Notes from an X Games scorecard

  • Everywhere you look, you see cameras. Not TV cameras, digitals and SLRs in the hands of almost every fan. Pictures at weddings and birthday parties are cold substitutes for experience. Pictures here are evidence, that what you saw -- what you couldn't believe as it was happening -- was real. Freestyle sports culture has always been about documentation. The athletes and aficionados have always known that their styles and tricks were carving out a kind of history, of a sport and an attitude, and they've long been setting that history down in pics and clips. The tradition continued here at Aspen this weekend.

  • Most requested X Games musical artist: Eminem. Close second: Beasties. Least expected tune: "Devil Went Down to Georgia," Charlie Daniels Band (the pick of Moto Xer "Cowboy" Kenny Bartram from Stillwater, Okla.).

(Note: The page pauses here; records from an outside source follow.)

Clusters of the STRING functional association network
Organism: Sus scrofa

Mixed, incl. Dynamin stalk domain, and Regulation of protein oligomerization: MX1, IFI44, ISG15, USP18, RSAD2, MX2, EIF2AK2
Mixed, incl. Pseudouridine synthase activity, and tRNA threonylcarbamoyladenosine metabolic process: TRMU, TRIT1, MTO1, TRMT10B, RPUSD1, PUS10, LRPPRC, GRSF1, TARBP1, MTPAP, RPUSD3, PUS3, RPUSD4, GTPBP10, FASTKD2, MRM3, METTL17, DDX28, NOA1, MTG1, TFB1M, PUS7L, MTG2, MRM2, MALSU1, GTPBP3, ERGIC3, MTIF3, METTL2A, A0A287AUE3_PIG, SNTA1, OSGEPL1, TRUB2, NSUN4, TRMT5, MTERF3, GTPBP8, RBFA, YRDC, SLIRP, ERGIC2
Mixed, incl. Pseudouridine synthase activity, and tRNA threonylcarbamoyladenosine metabolic process: TRMU, TRIT1, MTO1, TRMT10B, RPUSD1, PUS10, TARBP1, RPUSD3, PUS3, RPUSD4, GTPBP10, FASTKD2, MRM3, METTL17, DDX28, NOA1, MTG1, TFB1M, PUS7L, MTG2, MRM2, MALSU1, GTPBP3, ERGIC3, METTL2A, SNTA1, OSGEPL1, TRUB2, NSUN4, TRMT5, MTERF3, GTPBP8, YRDC, ERGIC2
Mixed, incl. Pseudouridine synthase activity, and Mitochondrial ribosome assembly: TRIT1, TRMT10B, RPUSD1, PUS10, TARBP1, RPUSD3, PUS3, RPUSD4, GTPBP10, FASTKD2, MRM3, METTL17, DDX28, NOA1, MTG1, TFB1M, PUS7L, MTG2, MRM2, MALSU1, METTL2A, SNTA1, OSGEPL1, TRUB2, NSUN4, TRMT5, MTERF3, GTPBP8, YRDC
Mixed, incl. Pseudouridine synthase activity, and Mitochondrial ribosome assembly: RPUSD1, PUS10, TARBP1, RPUSD3, PUS3, RPUSD4, GTPBP10, FASTKD2, MRM3, METTL17, DDX28, NOA1, MTG1, TFB1M, PUS7L, MTG2, MRM2, MALSU1, TRUB2, NSUN4, MTERF3, GTPBP8
Mixed, incl. Mitochondrial ribosome assembly, and Regulation of mitochondrial translation: RPUSD3, RPUSD4, GTPBP10, FASTKD2, MRM3, METTL17, DDX28, NOA1, MTG1, TFB1M, MTG2, MRM2, MALSU1, TRUB2, NSUN4, MTERF3, GTPBP8
Mixed, incl. Detection of virus, and HD domain: MARCHF8, MARCHF2, SERINC5, SAMHD1, SERINC3, BST2
Mixed, incl. Regulation of innate immune responses to cytosolic DNA, and HIN-200/IF120x: ZDHHC1, TRIM32, STING1, TRIM21, NLRX1, CGAS, A0A286ZSP8_PIG, DDX41, MNDA, NLRC3, TRIM56
Mixed, incl. HIN-200/IF120x, and Paracrine signaling: STING1, TRIM21, CGAS, A0A286ZSP8_PIG, DDX41, MNDA
Mixed, incl. GTP1/OBG, and Mitochondrial large ribosomal subunit assembly: RPUSD4, GTPBP10, MRM3, DDX28, MTG1, MTG2, MRM2, MALSU1, NSUN4, GTPBP8
Regulation of innate immune responses to cytosolic DNA, and Regulation of protein oligomerization: ZDHHC1, TRIM32, NLRX1, NLRC3, TRIM56
Mixed, incl. SpoU rRNA Methylase family, and RNA pseudouridylate synthase: RPUSD4, MRM3, MTG1, MALSU1, GTPBP8
Mixed, incl. Poly(ADP-ribose) polymerase, catalytic domain, and Protein de-ADP-ribosylation: PARP2, ADPRHL2, PARP16, PARG, TNKS2, PARP14, LOC100520273, PARP12, I3LCL5_PIG, TRPM2, OARD1, PARP3, DTX3L, MACROD1, PARP11, TNKS, ZFAND6, CHFR, IQANK1, APLF, HIF1AN, PARP9, RNF146, HPF1, MACROD2
Poly(ADP-ribose) polymerase, catalytic domain, and poly-ADP-D-ribose binding: PARP2, PARP16, PARG, TNKS2, PARP14, LOC100520273, PARP12, PARP3, DTX3L, MACROD1, PARP11, TNKS, IQANK1, HIF1AN, PARP9, RNF146, HPF1, MACROD2
Poly(ADP-ribose) polymerase, catalytic domain, and Peptidyl-glutamate ADP-deribosylation: PARP2, PARP16, PARG, PARP14, LOC100520273, PARP12, PARP3, DTX3L, MACROD1, PARP11, PARP9, HPF1, MACROD2
Peptidyl-glutamate ADP-deribosylation, and Protein poly-ADP-ribosylation: PARP2, PARG, LOC100520273, PARP12, MACROD1, MACROD2
Protein poly-ADP-ribosylation, and poly-ADP-D-ribose binding: TNKS2, TNKS, IQANK1, HIF1AN, RNF146
Initial triggering of complement, and MHC class I receptor activity: C2, F1S9H7_PIG, LOC100523213, SERPING1, C3, CD79B, FCN2, I3LBK0_PIG, CD72, F1STC2_PIG, MASP2, FCER1A, FCGR2B, A0A075B7H8_PIG, LOC100521529, PIGE-108A11.3, A0A286ZJL9_PIG, A0A286ZP42_PIG, A0A286ZQH2_PIG, A0A286ZRV9_PIG, C1QC, MS4A2, A0A286ZTC9_PIG, PTPN6, LOC100522225, A0A287A3T6_PIG, LOC100623670, A0A287A4Y3_PIG, A0A287A9X3_PIG, INPP5D, COLEC11, A0A287AEB1_PIG, CD22, A0A287AM45_PIG, A0A287ANX9_PIG, COLEC10, A0A287AU93_PIG, FCGR3A, LOC100622460, A0A287BAB3_PIG, LOC100517285, FCGR1A, A0A287BH28_PIG, A0A287BHK5_PIG, A0A287BLH9_PIG, C1QA, LAC_PIG, A0A287BNX9_PIG, A0A287BRE1_PIG, CD79A, A0A5G2Q8Z5_PIG, A0A5G2QSM7_PIG, C4A, MASP1, MBL2, C1QB, OSCAR, A0A5G2R1A3_PIG, FCN1
Initial triggering of complement, and Complement pathway: C2, F1S9H7_PIG, LOC100523213, SERPING1, C3, CD79B, FCN2, I3LBK0_PIG, CD72, F1STC2_PIG, MASP2, FCER1A, A0A075B7H8_PIG, A0A286ZJL9_PIG, A0A286ZP42_PIG, A0A286ZQH2_PIG, A0A286ZRV9_PIG, C1QC, MS4A2, A0A286ZTC9_PIG, PTPN6, A0A287A3T6_PIG, LOC100623670, A0A287A4Y3_PIG, A0A287A9X3_PIG, COLEC11, A0A287AEB1_PIG, CD22, A0A287AM45_PIG, A0A287ANX9_PIG, COLEC10, A0A287AU93_PIG, A0A287BAB3_PIG, A0A287BH28_PIG, A0A287BHK5_PIG, A0A287BLH9_PIG, C1QA, LAC_PIG, A0A287BNX9_PIG, A0A287BRE1_PIG, CD79A, A0A5G2Q8Z5_PIG, A0A5G2QSM7_PIG, C4A, MASP1, MBL2, C1QB, FCN1
CD22 mediated BCR regulation: F1S9H7_PIG, LOC100523213, CD79B, I3LBK0_PIG, CD72, F1STC2_PIG, FCER1A, A0A075B7H8_PIG, A0A286ZJL9_PIG, A0A286ZP42_PIG, A0A286ZQH2_PIG, A0A286ZRV9_PIG, MS4A2, A0A286ZTC9_PIG, PTPN6, A0A287A3T6_PIG, LOC100623670, A0A287A4Y3_PIG, A0A287A9X3_PIG, A0A287AEB1_PIG, CD22, A0A287AM45_PIG, A0A287ANX9_PIG, A0A287AU93_PIG, A0A287BAB3_PIG, A0A287BH28_PIG, A0A287BHK5_PIG, A0A287BLH9_PIG, LAC_PIG, A0A287BNX9_PIG, A0A287BRE1_PIG, CD79A, A0A5G2Q8Z5_PIG, A0A5G2QSM7_PIG
CD22 mediated BCR regulation: LOC100523213, CD79B, I3LBK0_PIG, F1STC2_PIG, FCER1A, A0A075B7H8_PIG, A0A286ZJL9_PIG, A0A286ZP42_PIG, A0A286ZQH2_PIG, A0A286ZRV9_PIG, MS4A2, A0A286ZTC9_PIG, A0A287A3T6_PIG, LOC100623670, A0A287A4Y3_PIG, A0A287A9X3_PIG, A0A287AEB1_PIG, A0A287AM45_PIG, A0A287ANX9_PIG, A0A287AU93_PIG, A0A287BAB3_PIG, A0A287BHK5_PIG, A0A287BLH9_PIG, LAC_PIG, A0A287BNX9_PIG, A0A287BRE1_PIG, CD79A, A0A5G2Q8Z5_PIG, A0A5G2QSM7_PIG
CD22 mediated BCR regulation, and Immunoglobulin C1-set domain: LOC100523213, CD79B, I3LBK0_PIG, FCER1A, A0A075B7H8_PIG, A0A286ZJL9_PIG, A0A286ZP42_PIG, A0A286ZQH2_PIG, MS4A2, A0A286ZTC9_PIG, A0A287A3T6_PIG, LOC100623670, A0A287A4Y3_PIG, A0A287A9X3_PIG, A0A287AEB1_PIG, A0A287AM45_PIG, A0A287ANX9_PIG, A0A287BAB3_PIG, A0A287BHK5_PIG, A0A287BLH9_PIG, LAC_PIG, A0A287BRE1_PIG, CD79A, A0A5G2QSM7_PIG
CD22 mediated BCR regulation, and Immunoglobulin C1-set domain: LOC100523213, CD79B, A0A286ZJL9_PIG, A0A286ZP42_PIG, A0A286ZTC9_PIG, A0A287A3T6_PIG, A0A287A4Y3_PIG, A0A287ANX9_PIG, A0A287BHK5_PIG, A0A287BLH9_PIG, LAC_PIG, CD79A, A0A5G2QSM7_PIG
Immunoglobulin complex, and Classical antibody-mediated complement activation: LOC100523213, CD79B, A0A286ZJL9_PIG, A0A286ZTC9_PIG, A0A287A4Y3_PIG, A0A287ANX9_PIG, LAC_PIG, CD79A
Role of LAT2/NTAL/LAB on calcium mobilization: FCER1A, A0A075B7H8_PIG, MS4A2, A0A287A9X3_PIG, A0A287BAB3_PIG, A0A287BRE1_PIG
Complement activation, classical pathway, and Ficolins bind to repetitive carbohydrate structures on the target cell surface: C2, SERPING1, C3, FCN2, MASP2, C1QC, C1QA, C4A, MASP1, MBL2, C1QB
Complement component C1q complex, and Activation of C3 and C5: C2, C3, C1QC, C1QA, C4A, C1QB
Ficolins bind to repetitive carbohydrate structures on the target cell surface, and Complement pathway: SERPING1, FCN2, MASP2, MASP1, MBL2
MHC class I receptor activity, and IgG binding: FCGR2B, LOC100521529, PIGE-108A11.3, LOC100522225, INPP5D, FCGR3A, LOC100622460, LOC100517285, FCGR1A, OSCAR, A0A5G2R1A3_PIG
IgG binding, and Inositol-polyphosphate 5-phosphatase activity: FCGR2B, INPP5D, FCGR3A, LOC100622460, FCGR1A, A0A5G2R1A3_PIG
Mixed, incl. IgA immunoglobulin complex, and POU domain, class 2, associating factor 1: FCMR, FCRLA, MZB1, PIGR, JCHAIN, POU2AF1
Antigen binding, and Immunoglobulin V-set domain: F1S987_PIG, F1S975_PIG, F1S6W1_PIG, F1S6U2_PIG, F1S6S4_PIG, F1S6S2_PIG, F1S6S1_PIG, F6Q8R7_PIG, SIRPA, TRAV36DV7, I3LA20_PIG, F1S6X6_PIG, I3LDG6_PIG, I3LI31_PIG, F1S985_PIG, I3LMR4_PIG, I3LSR8_PIG, I3LT74_PIG, LOC100736623, SIRPB2, A0A075B7I5_PIG, A0A075B7I9_PIG, A0A286ZM13_PIG, A0A286ZQB7_PIG, A0A286ZRA4_PIG, A0A286ZXF8_PIG, A0A286ZYJ0_PIG, A0A287A084_PIG, A0A287A3Q4_PIG, A0A287ADE7_PIG, A0A287AE51_PIG, A0A287AI00_PIG, A0A287AQB3_PIG, LOC110255849, A0A287AYC4_PIG, A0A287AZS3_PIG, A0A287B0I9_PIG, A0A287B8C0_PIG, A0A287BAK4_PIG, A0A287BA55_PIG, LOC106508706, A0A287BCF7_PIG, A0A287BFE1_PIG, LOC106504483, A0A287BT33_PIG, A0A5G2QU02_PIG, A0A5G2QDC4_PIG, A0A5G2QL02_PIG, TRIM52, A0A5G2QH11_PIG, A0A5G2QKP2_PIG, A0A5G2QJS4_PIG, A0A5G2QX78_PIG, A0A5G2QS47_PIG, A0A5G2QVQ2_PIG, A0A5G2R4N2_PIG, A0A5G2R3Y0_PIG, A0A5G2R5T8_PIG, A0A5G2RFF3_PIG, ENSSSCP00000073954
Mixed, incl. Antigen binding, and Immunoglobulin V-set domain: F1S987_PIG, F1S975_PIG, F1S6W1_PIG, F1S6U2_PIG, F1S6S4_PIG, F1S6S2_PIG, F1S6S1_PIG, F6Q8R7_PIG, SIRPA, I3LA20_PIG, F1S6X6_PIG, I3LDG6_PIG, I3LI31_PIG, F1S985_PIG, I3LMR4_PIG, I3LSR8_PIG, LOC100736623, SIRPB2, A0A075B7I5_PIG, A0A286ZM13_PIG, A0A286ZQB7_PIG, A0A286ZXF8_PIG, A0A286ZYJ0_PIG, A0A287A084_PIG, A0A287A3Q4_PIG, A0A287AI00_PIG, A0A287AQB3_PIG, A0A287AZS3_PIG, A0A287B0I9_PIG, A0A287B8C0_PIG, A0A287BAK4_PIG, A0A287BA55_PIG, LOC106508706, A0A287BCF7_PIG, A0A287BFE1_PIG, LOC106504483, A0A287BT33_PIG, A0A5G2QL02_PIG, A0A5G2QH11_PIG, A0A5G2QKP2_PIG, A0A5G2QX78_PIG, A0A5G2QS47_PIG, A0A5G2QVQ2_PIG, A0A5G2R3Y0_PIG, A0A5G2R5T8_PIG, A0A5G2RFF3_PIG, ENSSSCP00000073954
Mixed, incl. Antigen binding, and Immunoglobulin V-set domain: F1S987_PIG, F1S975_PIG, F1S6U2_PIG, F1S6S4_PIG, F1S6S2_PIG, F1S6S1_PIG, F6Q8R7_PIG, I3LA20_PIG, F1S6X6_PIG, I3LI31_PIG, F1S985_PIG, I3LMR4_PIG, A0A075B7I5_PIG, A0A286ZM13_PIG, A0A286ZQB7_PIG, A0A286ZXF8_PIG, A0A286ZYJ0_PIG, A0A287A3Q4_PIG, A0A287AI00_PIG, A0A287AQB3_PIG, A0A287AZS3_PIG, A0A287B0I9_PIG, A0A287B8C0_PIG, A0A287BAK4_PIG, A0A287BA55_PIG, LOC106508706, A0A287BCF7_PIG, A0A287BFE1_PIG, LOC106504483, A0A287BT33_PIG, A0A5G2QL02_PIG, A0A5G2QH11_PIG, A0A5G2QKP2_PIG, A0A5G2QX78_PIG, A0A5G2QS47_PIG, A0A5G2QVQ2_PIG, A0A5G2R3Y0_PIG, A0A5G2R5T8_PIG, A0A5G2RFF3_PIG, ENSSSCP00000073954
Antigen binding, and Immunoglobulin V-set domain: F1S987_PIG, F1S975_PIG, F1S6U2_PIG, F1S6S4_PIG, F1S6S2_PIG, F1S6S1_PIG, I3LA20_PIG, F1S6X6_PIG, I3LI31_PIG, F1S985_PIG, A0A075B7I5_PIG, A0A286ZM13_PIG, A0A286ZQB7_PIG, A0A286ZXF8_PIG, A0A286ZYJ0_PIG, A0A287A3Q4_PIG, A0A287AI00_PIG, A0A287B0I9_PIG, A0A287BFE1_PIG, LOC106504483, A0A287BT33_PIG, A0A5G2QL02_PIG, A0A5G2QX78_PIG, A0A5G2QS47_PIG, A0A5G2QVQ2_PIG, A0A5G2R3Y0_PIG, A0A5G2R5T8_PIG, A0A5G2RFF3_PIG, ENSSSCP00000073954
Immunoglobulin V-set domain, and Immunoglobulin V-Type: F1S987_PIG, F1S6U2_PIG, F1S6S4_PIG, F1S6S2_PIG, F1S6S1_PIG, I3LA20_PIG, I3LI31_PIG, F1S985_PIG, A0A286ZM13_PIG, A0A286ZQB7_PIG, A0A286ZYJ0_PIG, A0A287A3Q4_PIG, A0A287AI00_PIG, A0A287B0I9_PIG, A0A287BFE1_PIG, LOC106504483, A0A287BT33_PIG, A0A5G2QX78_PIG, A0A5G2QS47_PIG, A0A5G2QVQ2_PIG, A0A5G2R3Y0_PIG, A0A5G2R5T8_PIG, A0A5G2RFF3_PIG, ENSSSCP00000073954
Immunoglobulin V-set domain, and Antigen binding: F1S987_PIG, F1S6S4_PIG, F1S6S1_PIG, I3LA20_PIG, I3LI31_PIG, F1S985_PIG, A0A286ZM13_PIG, A0A286ZYJ0_PIG, A0A287A3Q4_PIG, A0A287BFE1_PIG, LOC106504483, A0A5G2QX78_PIG, A0A5G2QS47_PIG, A0A5G2R5T8_PIG, A0A5G2RFF3_PIG
Immunoglobulin V-set domain, and Antigen binding: F1S6S4_PIG, I3LI31_PIG, F1S985_PIG, A0A286ZM13_PIG, A0A286ZYJ0_PIG, A0A287A3Q4_PIG, LOC106504483, A0A5G2QX78_PIG, A0A5G2R5T8_PIG, A0A5G2RFF3_PIG
Immunoglobulin V-set domain, and Antigen binding: F1S985_PIG, A0A286ZM13_PIG, A0A287A3Q4_PIG, A0A5G2QX78_PIG, A0A5G2R5T8_PIG
Mixed, incl. Immunoglobulin V-set domain, and Phagocytosis, recognition: F1S987_PIG, F1S6S1_PIG, I3LA20_PIG, A0A287BFE1_PIG, A0A5G2QS47_PIG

Close second: Johnny Cash's "Folsom Prison Blues" (playing, for reasons I can't explain, during the snowmobile HillCross heats Sunday).

  • From a distance, from the highway, the mountain is a snow globe, magical figures and flakes flying everywhere. Up close, in the crowd, things dart in and out of your field of vision, and you never get over the feeling that something spectacular is happening somewhere, and you're missing it.

  • Most important fashion element on display (and actually, it's usually hidden beneath a jacket): belts. Sequins are nice, camoflage works, but the coolest of the cool are sporting steel studs, like Maiden and Crue.

  • Crucial athlete technology: MP3s, IPods, and mini-disc players. Olympic gold medalist snow boarder Kelly Clark sits at the top of the run listening to Blink 182's "She's All Grown Up" and shouting the lyrics out loud in the moments before she drops in on a run.

  • Surprise element: The judges of slopestyle talk to each other while they're deciding scores. Just like the judges for the Olympic pairs figure skating competition.

  • Words and phrases you might want to start working into your conversations around the office and the house (and if you don't know what they mean, by the way, you're encouraged to make up a definition): Squirrely, decky, sketchy, big air, blowin' up, stompin', throwin' down, stoked, bummed, go conservative and you get the knuckle, keepin' it smooth and styley, corked out, and caught up in the mashed potatoes.

  • Best phrase I heard to describe someone with a lead: "Justin Tate has checked out."

  • Color of the Games: Khakhi. Unless you look at the snowmobile venues, which look like the pits at a NASCAR race, all neon bright and matching.

  • Line you couldn't imagine hearing at any other sporting event: "Thanks for having me." -- Moto Xer Caleb Wyatt to the crowd, after he completed a clean back flip on his third try.

  • Two best signs of the games: "Craig Kelly is my co-pilot" (in memory of the snowboarding legend recently killed in an avalanche). "Make Snow Not War" (in memory of, you know, peace).

  • The only thing more crucial than trying really hard, is not trying at all.

  • There are two different X Games: The eat-my-ice speed and power of the snowmobile and motorcycle events, and the freaky-free-styley laidback cool and invention of SuperPipe and SlopeStyle. They come together on this point: you gots to have control, and, like Marvin, you got to give it up.

  • And lastly, if I don't make it home, look for me on the hillside on the way up to the slopestyle judging tower. I thought it would be good to be more than a tourist, to get up the hill and feel the ice beneath my feet. It's slippery up here. I'm on my backside, quivering in the wind. I can see the lights of the hotel in the distance.

    Eric Neel is a regular columnist for Page 2.